● **What to work on**
In the listing below, the line containing "reaction | equation" marks the end; copy exactly every line from the first through that one.

● **Given information**
* * *

Cyanoamino acid metabolism in Drosophila simulans
Subsystem of Path2Models BMID000000140272, a genome-scale metabolic model of Drosophila simulans. It holds 5 reactions and 5 genes.
The model assigns no subsystems; reactions are grouped by the KEGG pathway of their KEGG reaction. Arrows are two-way because the pipeline did not curate directions.

reaction | equation | compartment | EC | gene rule | PMID
MNXR2619_i: 5,10-Methylenetetrahydrofolate:glycine hydroxymethyltransferase | (6R)-5,10-methylenetetrahydrofolate + H2O + glycine <=> L-serine + (6S)-5,6,7,8-tetrahydrofolate | intracellular | 2.1.2.1 | Dsim_GD16224 or Dsim_GD23726 | -
MNXR41383_i: (5-Glutamyl)-peptide:amino-acid 5-glutamyltransferase | H2O + gamma-Glutamyl-beta-cyanoalanine <=> H(+) + 3-cyano-L-alaninate + L-glutamate | intracellular | 2.3.2.2 | Dsim_GD15947 or Dsim_GD16490 | -
MNXR59575_i: gamma-Glutamyl-beta-aminopropiononitrile amidohydrolase | H2O + gamma-glutamyl-beta-aminopropiononitrile <=> β-aminopropionitrile + L-glutamate | intracellular | 2.3.2.2 | Dsim_GD15947 or Dsim_GD16490 | -
MNXR844_i: L-aspartate:ammonia ligase (AMP-forming) | H(+) + diphosphate(3-) + AMP + L-asparagine zwitterion <=> NH4(+) + ATP + L-aspartate(1-) | intracellular | 6.3.1.1, 6.3.5.4 | Dsim_GD14936 | -
MNXR842_i: L-Asparagine amidohydrolase | NH4(+) + L-aspartate(1-) <=> L-asparagine zwitterion + H2O | intracellular | 3.5.1.1, 3.5.1.38, 3.5.5.4 | Dsim_GD14936 | -
# Cationic antimicrobial peptide (CAMP) resistance - Vermiphilus pyriformis
KEGG pathway vpm01503
Organism: Vermiphilus pyriformis (Prokaryotes > Bacteria > Bacteria incertae sedis > Vermiphilus)
Class: Human Diseases > Drug resistance: antimicrobial

## Genes
  KG892_00625: N-acetylmuramoyl-L-alanine amidase [K01448; EC 3.5.1.28]
  KG892_00515: trypsin-like peptidase domain-containing protein [K04771; EC 3.4.21.107]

* * *

● **Answer for the task**
Cyanoamino acid metabolism in Drosophila simulans
Subsystem of Path2Models BMID000000140272, a genome-scale metabolic model of Drosophila simulans. It holds 5 reactions and 5 genes.
The model assigns no subsystems; reactions are grouped by the KEGG pathway of their KEGG reaction. Arrows are two-way because the pipeline did not curate directions.

reaction | equation | compartment | EC | gene rule | PMID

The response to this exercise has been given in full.